The two firms, in documents submitted to the Treasury Department, also detailed plans to cut 50,000 jobs worldwide by the end of the year. GM said it plans to close five more plants in the next few years and confirmed it will drop some of its weaker brands.
A newly-appointed auto panel will review both plans and determine by March 31 if GM and Chrysler can be viable in the long run. Specifically, the Treasury Department is looking for details about the progress of negotiations with creditors and the UAW.
White House spokesman Robert Gibbs issued a statement late Tuesday saying that the panel would be reviewing the plans and that "We appreciate the effort that these companies and their stakeholders have made."
Egads. And dream on if you think that's really all it will take. Evan Newmark has another option, one we've occasionally promoted ourselves.
Now that may seem harsh. But you really have no choice. Look around you. Everybody in America has his hand out — California and the movie industry, New York and Wall Street, homebuilders and the millions of mortgage deadbeats.
You need to send a message to all America — and fast. No more Mr. Nice Guy and no more money. Reinventing America doesn’t mean bailing everyone out. It means stopping those things that just don’t work anymore.
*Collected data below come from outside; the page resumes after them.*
Helicobacter_pylori_26695_SEED_model (dengxiao01/model_contorl): Cofactor and Prosthetic Group Biosynthesis
Organism: Helicobacter pylori 26695
55 reactions and 44 genes.
The model file names no subsystems; reactions are grouped by the subsystem or pathway that their identifiers have in BiGG, VMH, KEGG or MetaCyc.

- NADH + 2-C-methyl-D-erythritol 2,4-cyclic diphosphate -> (2E)-4-hydroxy-3-methylbut-2-enyl diphosphate + NAD(+) + H2O in the cytoplasm. mnxr101448c3, encoded by peg.617.
- NADH + H(+) + (2E)-4-hydroxy-3-methylbut-2-enyl diphosphate -> isopentenyl diphosphate + NAD(+) + H2O in the cytoplasm. mnxr100874c3 (EC 1.17.1.2), encoded by peg.396.
- dimethylallyl diphosphate + isopentenyl diphosphate -> (2E)-geranyl diphosphate + diphosphate in the cytoplasm. mnxr97512c3 (EC 2.5.1.1, 2.5.1.10, 2.5.1.29), encoded by peg.918.
- H(+) + ADP + NADP(+) <-> ATP + NAD(+) in the cytoplasm. mnxr101882c3 (EC 2.7.1.23), encoded by peg.1381.
- NADH + 4-phospho-D-erythronate + 2 H(+) <-> D-erythrose 4-phosphate + NAD(+) + H2O in the cytoplasm. mnxr97842c3 (EC 1.2.1.72), encoded by peg.1334 or peg.910.
- NADH + H(+) + (2E)-4-hydroxy-3-methylbut-2-enyl diphosphate -> dimethylallyl diphosphate + NAD(+) + H2O in the cytoplasm. mnxr97524c3 (EC 1.17.1.2), encoded by peg.396.
- (R)-3-hydroxy-2-oxo-4-phosphooxybutanoate + L-glutamate <-> 2-oxoglutarate + 4-(phosphooxy)-L-threonine in the cytoplasm. mnxr102169c3 (EC 2.6.1.52), encoded by peg.728.
- 4-(phosphooxy)-L-threonine + H2O -> 4-hydroxy-L-threonine + phosphate in the cytoplasm. mnxr95024c3 (EC 4.2.3.1), encoded by peg.96.
- 4-amino-2-methyl-5-(diphosphooxymethyl)pyrimidine + ADP <-> 4-amino-2-methyl-5-(phosphooxymethyl)pyrimidine + ATP in the cytoplasm. mnxr103045c3 (EC 2.7.4.7), encoded by peg.835.
- 4-amino-2-methyl-5-(phosphooxymethyl)pyrimidine + H(+) + ADP <-> 4-amino-5-hydroxymethyl-2-methylpyrimidine + ATP in the cytoplasm. mnxr188235c3 (EC 2.7.1.49), encoded by peg.835.
- H(+) + ADP + (R)-4'-phosphopantothenate <-> ATP + (R)-pantothenate in the cytoplasm. mnxr103050c3 (EC 2.7.1.33), encoded by peg.853.
- ATP + 1-deoxy-D-xylulose 5-phosphate + L-cysteine + L-tyrosine -> 4-hydroxybenzyl alcohol + L-alanine + diphosphate + CO2 + H(+) + AMP + 4-methyl-5-(2-phosphooxyethyl)-thiazole + H2O in the cytoplasm. mnxr104858c3, encoded by peg.216.
- L-alanine + H(+) + 6-carboxyhexanoyl-CoA -> CO2 + (S)-8-amino-7-oxononanoate + CoA in the cytoplasm. mnxr95854c3 (EC 2.3.1.47), encoded by peg.591.
- H(+) + ADP + 4-methyl-5-(2-phosphooxyethyl)-thiazole <-> ATP + 5-(2-hydroxyethyl)-4-methylthiazole in the cytoplasm. mnxr100611c3 (EC 2.7.1.50), encoded by peg.836.
- 4-amino-2-methyl-5-(diphosphooxymethyl)pyrimidine + H(+) + 4-methyl-5-(2-phosphooxyethyl)-thiazole <-> diphosphate + thiamine phosphate in the cytoplasm. mnxr188922c3 (EC 2.5.1.3), encoded by peg.834.
- 4 CO2 + coproporphyrinogen III <-> 4 H(+) + uroporphyrinogen III in the cytoplasm. mnxr105140c3 (EC 4.1.1.37), encoded by peg.597.
- uroporphyrinogen III + H2O <-> hydroxymethylbilane in the cytoplasm. mnxr105139c3 (EC 4.2.1.75), encoded by peg.1212.
- 2-succinylbenzoate + ATP + CoA -> diphosphate + 2-succinylbenzoyl-CoA + AMP in the cytoplasm. mnxr146487c3 (EC 6.2.1.26), no gene assigned.
- 2-succinylbenzoyl-CoA -> 1,4-dihydroxy-2-naphthoate + CoA in the cytoplasm. mnxr145795c3 (EC 4.1.3.36), no gene assigned.
- H(+) + 1,4-dihydroxy-2-naphthoate + all-trans-octaprenyl diphosphate -> diphosphate + CO2 + 2-demethylmenaquinol-8 in the cytoplasm. mnxr97408c3 (EC 2.5.1.74), no gene assigned.
- 4-CDP-2-C-methyl-D-erythritol 2-phosphate + H(+) + ADP <-> ATP + 4-CDP-2-C-methyl-D-erythritol in the cytoplasm. mnxr153163c3 (EC 2.7.1.148), encoded by peg.1430.
- H(+) + 1-deoxy-D-xylulose 5-phosphate + NADPH <-> NADP(+) + 2-C-methyl-D-erythritol 4-phosphate in the cytoplasm. mnxr153413c3 (EC 1.1.1.267), encoded by peg.212.
- (6S)-5,6,7,8-tetrahydrofolate + NADP(+) <-> H(+) + 7,8-dihydrofolate + NADPH in the cytoplasm. mnxr190914c3 (EC 1.5.1.3, 1.5.1.5), encoded by peg.1220.
- 5-amino-6-(5-phospho-D-ribitylamino)uracil + NADP(+) <-> 5-amino-6-(5-phospho-D-ribosylamino)uracil + H(+) + NADPH in the cytoplasm. mnxr95898c3 (EC 1.1.1.193), encoded by peg.1492.
- H(+) + NADPH + 2-dehydropantoate <-> (R)-pantoate + NADP(+) in the cytoplasm. mnxr97779c3 (EC 1.1.1.169, 1.1.1.86), encoded by peg.326.
- beta-alanine + ATP + (R)-pantoate -> diphosphate + H(+) + AMP + (R)-pantothenate in the cytoplasm. mnxr102345c3 (EC 6.3.2.1), encoded by peg.6.
- GTP + ATP <-> guanosine 3'-diphosphate 5'-triphosphate + AMP in the cytoplasm. mnxr188173c3 (EC 2.7.6.5), encoded by peg.766.
- (6R)-5,10-methylene-5,6,7,8-tetrahydrofolate + 3-methyl-2-oxobutanoate + H2O <-> (6S)-5,6,7,8-tetrahydrofolate + 2-dehydropantoate in the cytoplasm. mnxr188445c3 (EC 2.1.2.11), encoded by peg.1045.
- guanosine 3',5'-bis(diphosphate) + H2O -> GDP + diphosphate + H(+) in the cytoplasm. mnxr188692c3 (EC 3.1.7.2), encoded by peg.766.
- CTP + (R)-4'-phosphopantothenate + L-cysteine -> CMP + diphosphate + H(+) + N-[(R)-4-phosphopantothenoyl]-L-cysteine in the cytoplasm. mnxr188696c3 (EC 6.3.2.5), encoded by peg.832.
- H(+) + N-[(R)-4-phosphopantothenoyl]-L-cysteine -> CO2 + (R)-4'-phosphopantetheine in the cytoplasm. mnxr103098c3 (EC 4.1.1.36), encoded by peg.832.
- GTP + H2O -> H(+) + 7,8-dihydroneopterin 3'-triphosphate + formate in the cytoplasm. mnxr189646c3 (EC 3.5.4.16), encoded by peg.917.
- (S)-S-adenosyl-L-methionine + 2-demethylmenaquinone-8 -> S-adenosyl-L-homocysteine + H(+) + menaquinone-8 in the cytoplasm. mnxr190674c3, encoded by peg.1470.
- (S)-S-adenosyl-L-methionine + 3-(all-trans-octaprenyl)benzene-1,2-diol <-> S-adenosyl-L-homocysteine + 2-methoxy-6-(all-trans-octaprenyl)phenol + H(+) in the cytoplasm. mnxr188581c3 (EC 2.1.1.222), no gene assigned.
- 2 (S)-S-adenosyl-L-methionine + coproporphyrinogen III <-> 2 5'-deoxyadenosine + 2 CO2 + protoporphyrinogen IX + 2 L-methionine in the cytoplasm. mnxr190830c3 (EC 1.3.98.3, 1.3.99.22), encoded by peg.657.
- 3'-dephospho-CoA + ATP -> H(+) + ADP + CoA in the cytoplasm. mnxr190944c3 (EC 2.7.1.24), encoded by peg.822.
- 4-amino-4-deoxychorismate -> H(+) + pyruvate + 4-aminobenzoate in the cytoplasm. mnxr95436c3 (EC 4.1.3.38), encoded by peg.289.
- 4-aminobenzoate + (7,8-dihydropterin-6-yl)methyl diphosphate -> diphosphate + 7,8-dihydropteroate in the cytoplasm. mnxr151976c3 (EC 2.5.1.15), encoded by peg.1220.
- ATP + 7,8-dihydropteroate + L-glutamate -> H(+) + 7,8-dihydrofolate + ADP + phosphate in the cytoplasm. mnxr140043c3 (EC 6.3.2.12, 6.3.2.17), encoded by peg.1531.
- 4-amino-4-deoxychorismate + L-glutamate <-> chorismate + L-glutamine in the cytoplasm. mnxr95440c3 (EC 2.6.1.85, 6.3.5.8), encoded by peg.1269 or peg.289.
- chorismate <-> isochorismate in the cytoplasm. mnxr100784c3 (EC 5.4.4.2, 5.4.99.6), no gene assigned.
- chorismate -> 4-hydroxybenzoate + pyruvate in the cytoplasm. mnxr96711c3 (EC 4.1.3.40), no gene assigned.
- 4-hydroxybenzoate + all-trans-octaprenyl diphosphate -> diphosphate + 4-hydroxy-3-all-trans-octaprenylbenzoate in the cytoplasm. mnxr100566c3 (EC 2.5.1.-, 2.5.1.39), encoded by peg.1348.
- H(+) + 4-hydroxy-3-all-trans-octaprenylbenzoate -> CO2 + 2-all-trans-octaprenylphenol in the cytoplasm. mnxr102201c3 (EC 4.1.1.-, 4.1.1.98), encoded by peg.1463 or peg.392.
- 2-all-trans-octaprenylphenol + H(+) + O2 + NADPH -> 3-(all-trans-octaprenyl)benzene-1,2-diol + NADP(+) + H2O in the cytoplasm. mnxr109272c3 (EC 1.14.13.-, 1.14.13.240), no gene assigned.
- L-aspartate + H(+) -> CO2 + beta-alanine in the cytoplasm. mnxr96077c3 (EC 4.1.1.11, 4.1.1.15), encoded by peg.34.
- L-aspartate + O2 -> iminosuccinate + H2O2 in the cytoplasm. mnxr96094c3 (EC 1.4.3.16), no gene assigned.
- iminosuccinate + dihydroxyacetone phosphate -> H(+) + quinolinate + phosphate + 2 H2O in the cytoplasm. mnxr103400c3 (EC 2.5.1.72), encoded by peg.1344.
- 5-phospho-alpha-D-ribose 1-diphosphate + 2 H(+) + quinolinate -> nicotinate beta-D-ribonucleotide + diphosphate + CO2 in the cytoplasm. mnxr188515c3 (EC 2.4.2.19), encoded by peg.1343.
- (7R,8S)-7,8-diammoniononanoate + CO2 + ATP -> (4R,5S)-dethiobiotin + 3 H(+) + ADP + phosphate in the cytoplasm. mnxr97180c3 (EC 6.3.3.3), encoded by peg.29.
- (4R,5S)-dethiobiotin + (S)-S-adenosyl-L-methionine + sulfur -> 5'-deoxyadenosine + H(+) + biotin + L-methionine in the cytoplasm. mnxr138149c3 (EC 2.8.1.6), encoded by peg.1393.
- (S)-4-amino-5-oxopentanoate <-> 5-aminolevulinate in the cytoplasm. mnxr99850c3 (EC 5.4.3.8), encoded by peg.302.
- 2 5-aminolevulinate -> H(+) + porphobilinogen + 2 H2O in the cytoplasm. mnxr103095c3 (EC 4.2.1.24), encoded by peg.160.
- 4 porphobilinogen + H2O -> hydroxymethylbilane + 4 NH4(+) in the cytoplasm. mnxr100658c3 (EC 2.5.1.61, 4.3.1.8), encoded by peg.233.
- deamido-NAD(+) + ATP + NH4(+) -> diphosphate + H(+) + AMP + NAD(+) in the cytoplasm. mnxr188487c3 (EC 6.3.1.5, 6.3.5.1), encoded by peg.325.

Genes: peg.1348, peg.836, peg.233, peg.396, peg.617, peg.1381, peg.728, peg.1463, peg.392, peg.6, peg.835, peg.853, peg.160, peg.832, peg.1344, peg.216, peg.1212, peg.597, peg.1393, peg.1531, peg.1220, peg.1430, peg.212, peg.766, peg.1045, peg.325, peg.1343, peg.834, peg.917, peg.1470, peg.657, peg.822, peg.96, peg.289, peg.1269, peg.591, peg.1492, peg.34, peg.29, peg.918, peg.326, peg.1334, peg.910, peg.302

And Detroit makes a great showpiece.
Harsh? Perhaps. And it will be expensive. But not as expensive as ongoing and increasing subsidies. However there's another player now in the picture, a guy by the name of Ron Bloom.
President Barack Obama's administration appeared to be turning up the pressure on GM and Chrysler to carry out tough restructuring measures, possibly through the use of the bankruptcy court. The administration stepped back over the weekend from naming a "car czar," as it had planned, to oversee the restructuring. But according to people familiar with the task force, it named former Lazard Freres & Co. investment banker Ron Bloom a key adviser.
Mr. Bloom is no ordinary investment banker.
Mr. Bloom, who made a name advising U.S. steelworkers to accept major concessions in several bankruptcy cases, is expected to take the task force's lead role, a senior U.S. Treasury official says.
People who know Mr. Bloom expect him to be tough on the auto makers, the United Auto Workers and other parties involved in their restructuring. "The management of the Big Three are probably not going to like what Ron Bloom has to say; the UAW is not going to like what Ron Bloom has to say; and certainly the stockholders and creditors will not like what he has to say," said Michael Psaros.
That's not all.
Mr. Bloom, a Harvard Business School graduate who spent 10 years at
investment banks before joining a team advising the steelworkers union,
is seen as one of the chief architects of a consolidation of the steel
industry that has involved about 35 bankruptcies over several decades.
He's known as a blunt communicator.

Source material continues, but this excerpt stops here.